Problem to work on - Find the line with "Measurement: gene expression by RNA-seq" in the entries below, then reproduce it and every line after it down to and including the line with "Link: https://pubchem.ncbi.nlm.nih.gov/compound/102175", exactly.

Data items
LJP006 HME1 3H-lapatinib-3.33
Homo sapiens, Enrichr library LINCS L1000 Chem Pert

Set type: genes differentially expressed after treatment with a drug or compound
Resource: https://clue.io/

Up-regulated or higher (53):
ABHD4 ADA ALDH6A1 ATF3 BCL6 BHLHE40 BLVRB CD14 CD24 CDC42BPA CDH1 CDH3 CDKN1C CLDN3 CTSK DEPP1 EDN1 EFNA1 FOLR1 FOXF1 GADD45A GADD45B GBP2 GDF15 H1-2
HES1 ICAM1 ID2 IRS2 KLF9 LAGE3 MAOA MECOM NEDD9 NFIL3 NFKBIA NUPR1 PCCB PFKM PIK3C2B RAD51C RGS5 RRAS SCD5 SOX4 SSBP2 TMEM176B TMEM47 TSC22D1 TSC22D3
VCAM1 XBP1 ZFP36

Down-regulated or lower (42):
ASPH, BAG3, BICD2, CCNE2, CCNF, CDC25A, CDCA4, CEMIP2, CRIP1, CRYM, DHRS2, DUSP6, FAS, FASTKD5, GLS, HMGA2, JMJD6, KRT23, KYNU, LCN2, LRP8, LY75, MAT2A, MED17, MMP9,
MTCL1, PDZK1IP1, PHLDA1, PIP, PNP, SERPINB2, SLC25A32, SLC7A11, SNAP25, SPP1, TFPI2, THBS1, TIPARP, TMC5, TSLIG3A, TUBB2A, TUBB6
# AC-59-ZD79_1uM

Organism: Homo sapiens
Source: Harmonizome dataset NIBR DRUG-seq U2OS MoA Box Gene Expression Profiles
Set type: drug perturbation
Association: gene-drug perturbation associations by differential expression of gene following drug perturbation
Measurement: gene expression by RNA-seq

Dose=1uM, N6-Methyladenosine (Novartis, 102175)

Increased expression (15):
RPL32, RPS16, MYL12B, PSMB7, MYL2, NT5DC2, CKLF, MRPL52, RNF181, NDUFS8, PPDPF, FBXW5, IFI27L2, SF3B6, CARD16

Decreased expression (8):
PPCDC, COPS7A, MCM10, PAOX, LIMS2, LYPD1, DHRS2, ACIN1

Link: https://pubchem.ncbi.nlm.nih.gov/compound/102175
Mat1a, Erap1, Flt4, Or11g24, Chrna6, Irf9, Fam167a, Strada, Wdr37, Hddc3, Or11l3, Vmn2r46, Or8b40, Slc14a2, Tigd3, Ttyh2, Edil3, Hgsnat, Tmem121, Zpbp2, Siae, Kmt5b, Cyp3a25, Tuba1b, Mapt,
Xiap, Nat8f7, Or5b101, Or2ak5, Epcam, Dlgap3, Proser3, Mycbp2, Ep300, Foxred1, Lin9, Adipoq, Ube2e1, Zc3h15, Or5h18, Dimt1, Slc39a2, Grin3b, Pramel47, Prl3d1, Tram2, Chil3, Gprin1, Zfp938, Mdfi,
Cald1, Slc52a3, Cyp2g1, Klk1b1, Ankrd34b, B4galnt3, Fbln2, B3galnt2, Lpar6, Nat8f2, Prdx6, Mrpl23, H2-DMb2, Slc35b1, Foxi2, Ncbp3, Slc6a19, Rxra, Ptp4a1, Gm13275, Ttc41, Birc6, Crispld1, Wdr45, Gm10220,
Numb, Sirt5, Trmt11, Vmn1r235, Kcnj8, Acsbg1, Rnf17, Or8b42, Zfp740, Or5t18, Dek, Tpmt, Oprl1, Cyp51, Cldn17, Cps1, H2ab3, Or5b121, Vmn1r244, Bcam, Krtap9-22, Pcdhb19, Letm1, Dync1li1, Pitpnb,
Csf2rb, Ppp1r16a, Krtap5-2, Mrpl24, Tnrc6a, Or4k1, Cxxc4, Ndufa1, Ramac, Ipo4, Phospho1, Esp34, Csnk1e, Stx12, Mrgprf, Fdx1, Sec23b, Osbpl2, Bap1, Or5m9b, Sh2d1b2, Zfp644, H1f5, Or5h19, Adcy5,
Slit2, Cyba, Kif24, Tpst1, Angptl1, Golim4, Necap1, Ncoa5, Or5p80, Cybc1, Pigw, Tmem94, Col6a3, Epgn, Sdhb, Or4k38, Macroh2a1, Fam151a, Rpusd3, Ptprs, Cyp2c29, Sbpl, Ceacam10, Catsper2, Ccdc136,
Lamp1, Ctbp2, Jade2, Lig3, Mrps16, Bcas1, Arrb1, Inhbe, Pcdhga6, Tert, Cfap36, Ang, Bltp2, Rbx1, Cept1, Kif16b, Slc25a54, 2310057M21Rik, Phf23, Kng2, Adamts20, Hspbap1, Rnf181, Slitrk4, Ripor1,
Sertad3, Scpep1, Jak1, Wdr11, Heatr3, Slc6a20a, Drc10, Dennd10, Zbtb26, Junb, Cubn, Crmp1, Sptlc1, Or5ar1, Ppp2r5d, Gpc4, Tcap, Hoga1, Zfp965, Haus5, Klk4, Gbp2b, Gpr142, Dusp3, Cog8,
Gstt4, Gnb1l, Or13a21, Krt17, Tlcd1, Litaf, Csrp3, Slc25a19, Ect2, Jkampl, Hmx2, Homer2, Ear14, Oxsm, Nsmaf, Fam216b, Tsga8, Abcg3, Arhgef37, Eps8l3, Trim65, Cytip, Mt2, Itgb1, Hap1,
Vmn2r91, Nit1, Calcb, Trmu, Treml6, Stxbp3, Fam163b, Klra4, Nbn, Klk15, Prrt2, Tesmin, Ptprq, Vps13c, Srrm4, Pde3a, Gm10665, Krtap4-7, Cers3, Foxd3, Prr13, Cyb5a, Prmt7, Rundc1, Emc3,
Ppip5k1, Zc4h2, Upf3b, Gja5, Hao1, Nefh, Tor1aip2, Tbpl1, Pirt, Serpinc1, Or2y1, Gja4, Mical3, Vmn2r113, Dpp6, Ythdf3, Slc7a15, Hbp1, Lrrn3, Rhod, Mroh9, Cep95, Ugt3a1, Rbbp6, Ginm1,
Mymx, Kctd7, Tsg101, Ncoa6, Sycp1, Tas2r119, Slc50a1, Mctp2, Agap1, Muc5b, Ldc1, Gpr63, Trip13, Cd79a, Spindoc, Coq2, Or6y1, Ucp3, Slco6c1, Mfap3, Mrrf, Zbtb2, Abca5, Mroh1, Zfp820,
Epm2aip1, Lalba, Alk, Or1f19, Cacng8, Itgb8, Myoz2, Col8a2, Smc4, Rnf7, Bicdl1, Arhgef7, Corin, C2cd4d, Eml4, Mrpl13, Albfm1, Spg21, Vmn1r196, Aldoc, Gimap8, Rps8, BC051019, Avpr2, Cldn15,
Gm10408, Rpf2, Cask, Ppp1r1c, Tlx1, H2bc7, Paip2, Pvalb

Screen: Negative regulators of sonic hedgehog signalling pathway in NIH 3T3, Sonic hedgehog protein (mouse) 25 nM
Screen for negative regulators of the Hedgehog signaling pathway
Cells: NIH 3T3 (Embryonic Fibroblast Cell Line)
Setup: Ligand Exposure, 24 Hours, Sonic hedgehog protein (mouse) 25 nM
Phenotype: regulation of signal transduction phenotype
# RS-102895

Organism: Homo sapiens
Source: Enrichr library LINCS L1000 Chem Pert Consensus Sigs
Set type: genes differentially expressed after treatment with a drug or compound
Resource: https://maayanlab.cloud/sigcom-lincs/#/Download

Up-regulated or higher (247):
ABAT, ABCC3, ACAT2, ACP6, ADAMTS5, ADH5, ADO, AGT, AHCYL1, AK2, AKR1C1, AKR1C2, AKR1C3, ALCAM, ALOX5, ANXA10, ANXA5, APMAP, ARGLU1, ASNS, ASPH, ATIC, ATP2B4, AZGP1, B4GAT1,
BBOF1, BCL2A1, BCL6, BDH2, BHLHE41, CBS, CCL20, CCNL2, CD1A, CD1B, CD1C, CD1E, CDC20, CDC42EP3, CDK5RAP3, CDKN2A, CEBPG, CENPX, CHAC1, CHEK2, CHI3L1, CHST2, CIB1, CLEC7A, CNN1,
CNPY3, COG2, COL9A3, COMMD3, CTSE, CX3CR1, CXCL3, CXCL5, CXCL8, CYBC1, CYBRD1, CYP2J2, CYP3A5, DCBLD2, DCLRE1C, DCXR, DHRS2, DNAJC10, DSP, DUSP22, E2F2, ECI2, EGR2, EGR3, ENO2,
ETNPPL, FBP1, FERMT1, FEZ1, FEZ2, FGF1, FGGY, FHL1, FUT9, G0S2, GALNT3, GCHFR, GCLM, GDF15, GKN1, GMDS, GPI, GPM6B, GPX2, GREM1, GSTT1, GTF3A, HAT1, HBB, HSPB7,
ID4, IFI6, IFNGR2, IFRD2, IL1RN, INHBA, INHBB, ITGB4, KCNJ15, KCNJ16, KCNK12, KCNN4, KCTD12, KRT7, LAGE3, LAMB3, LAMC2, LOXL2, LTBP3, LTF, LY75, LYPLA1, LYZ, MAP1A, METTL5,
MFAP3L, MIPEP, MLPH, MMP12, MMP7, MTMR11, MUC5AC, MX2, MXI1, MYBPC1, N4BP2L2, NEBL, NFE2, NMB, NMI, NQO1, NR4A2, NTRK2, NUP85, OXTR, P4HA1, PAK1, PCK2, PDE4DIP, PEBP1,
PFKFB3, PFKP, PGAM1, PHF11, PIGK, PIP, PITPNC1, PKM, PLAU, PLPP3, PMS1, PNMA2, POLR2I, POSTN, PPARG, PPOX, PPP1R3C, PRKCA, PRKRA, PROM1, PRPSAP1, PRR7, PSAP, PSMB8, PSMB9,
PTER, PXMP2, PYGB, RAB13, RAB4A, RAMP1, RNF128, RPA3, RPP38, RRAS2, RUNX1, SACS, SCRG1, SDC4, SEPHS1, SERPINA1, SERPINB6, SERPINE2, SGCB, SH3TC1, SLC14A1, SLC25A37, SLC2A1, SLC30A1, SLC38A1,
SLC39A14, SLC4A4, SLC5A6, SLC7A11, SORD, SOX9, SPHK1, SPINK1, STC2, SULF1, TCN1, TF, TFF1, TFF2, TFF3, TGFBI, TGIF1, THAP12, THBS2, THBS3, THOC1, THYN1, TLR4, TMEM47, TNFRSF10B,
TNFRSF11B, TOB1, TOM1L1, TPBG, TRAPPC3, TRIM8, TSPAN5, TSPAN8, UROD, UTP14A, VCAN, VDR, VEGFA, VEGFC, VIM, VOPP1, WDR19, WNT5A, WSB2, ZBTB18, ZFP36L1, ZNF32

Down-regulated or lower (249):
ABCC4, ABCC5, ACSM3, ACTN4, ADAMDEC1, ADGRF5, ADGRG2, ADGRL2, AEBP1, AMD1, ANK3, APOC1, APOD, AQP3, ARHGAP17, ARHGAP29, ARHGDIB, ASAP2, ATF7IP, ATP1B3, ATP6V1G1, BRD4, C1QA, C1QB, C1S,
C7, CA4, CAB39, CACNA2D2, CASP10, CAV1, CAV2, CCDC86, CCL19, CCL21, CCL5, CD163, CD320, CD38, CD69, CD93, CDH5, CDK19, CELF2, CFD, CIAO3, CITED1, CLIC5, CNOT4, COCH,
COL4A5, CPM, CRISP3, CRK, CSF2RB, CTSW, CUX1, CXCL13, CXCL9, CYCS, CYP4B1, CYP51A1, CYTIP, DEFB1, DEGS1, DEPP1, DEPTOR, DHCR24, DLD, DNASE1L3, DSC2, DTL, DUSP5, ECPAS, EFEMP1,
EGFL6, EGFL7, EIF5A, ENG, EPB41L3, ERG, ESR1, ETS2, FBLN5, FBXO11, FGF13, FNBP1, FOLR1, GIMAP5, GMFG, GNA11, GNPTAB, GUCY1A1, GZMA, HCLS1, HECA, HLA-DQA1, HOXC6, HPSE, HSPB8,
IARS2, IGF2BP3, IGFBP2, IKZF1, IL18, IL7R, INSR, ISG20, ITGA8, JAG1, JAG2, JCHAIN, JUP, KANK2, KCNJ2, KDR, KIF14, KLK10, KLK8, KRT13, KRT14, LAMA4, LAMB1, LAMP3, LAMP5,
LAPTM4B, LAPTM5, LGR4, MALL, MAOB, MAP7, MARCKS, MCOLN1, MEST, MFNG, MLLT11, MS4A4A, MTUS1, NCOA2, NDNF, NELL2, NID2, NR2F1, NR2F2, NR4A1, NRN1, NUP50, NVL, NXN, OPN3,
PAFAH1B1, PBK, PCSK5, PDGFD, PDZD2, PEG10, PERP, PLAC8, PLCB3, PLS3, PLXNA2, PLXNC1, PON3, POU2AF1, PPP2R5E, PRF1, PRKAR2B, PRPF4, PRPF8, PTCH1, PTGDS, PTP4A3, PUF60, RAB8A, RAP1B,
RAPGEF2, RAPGEF5, RBM15B, RBM3, RBM34, RETREG1, RHCG, RNASE1, RNF167, RREB1, RRM2, S100A7, SASH1, SCNN1A, SEMA4D, SERPINB9, SERPING1, SF1, SFTPD, SHROOM2, SHTN1, SLC24A3, SLC26A2, SLC27A3, SLCO2B1,
SLIT2, SLPI, SPARCL1, SPINK5, SPRED2, SPTBN1, SPTSSA, SRC, ST6GALNAC5, STK10, STK26, STOM, TARP, TAX1BP3, TBC1D9, TCEAL9, TCTA, TDO2, TEK, TENT5A, TFAP2C, TFPI, TGM2, THBD, THSD7A,
TIE1, TLK2, TMEM100, TMEM255A, TMSB15A, TNFRSF17, TNFSF10, TPD52, TPM4, TRA2A, TRIM24, TSPAN13, TSPYL5, TUBB6, UBAP2, VAMP8, VCL, VPS28, VWF, WT1, WWTR1, YY1AP1, ZNF394, ZZEF1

Written reply -
Measurement: gene expression by RNA-seq

Dose=1uM, N6-Methyladenosine (Novartis, 102175)

Increased expression (15):
RPL32, RPS16, MYL12B, PSMB7, MYL2, NT5DC2, CKLF, MRPL52, RNF181, NDUFS8, PPDPF, FBXW5, IFI27L2, SF3B6, CARD16

Decreased expression (8):
PPCDC, COPS7A, MCM10, PAOX, LIMS2, LYPD1, DHRS2, ACIN1

Link: https://pubchem.ncbi.nlm.nih.gov/compound/102175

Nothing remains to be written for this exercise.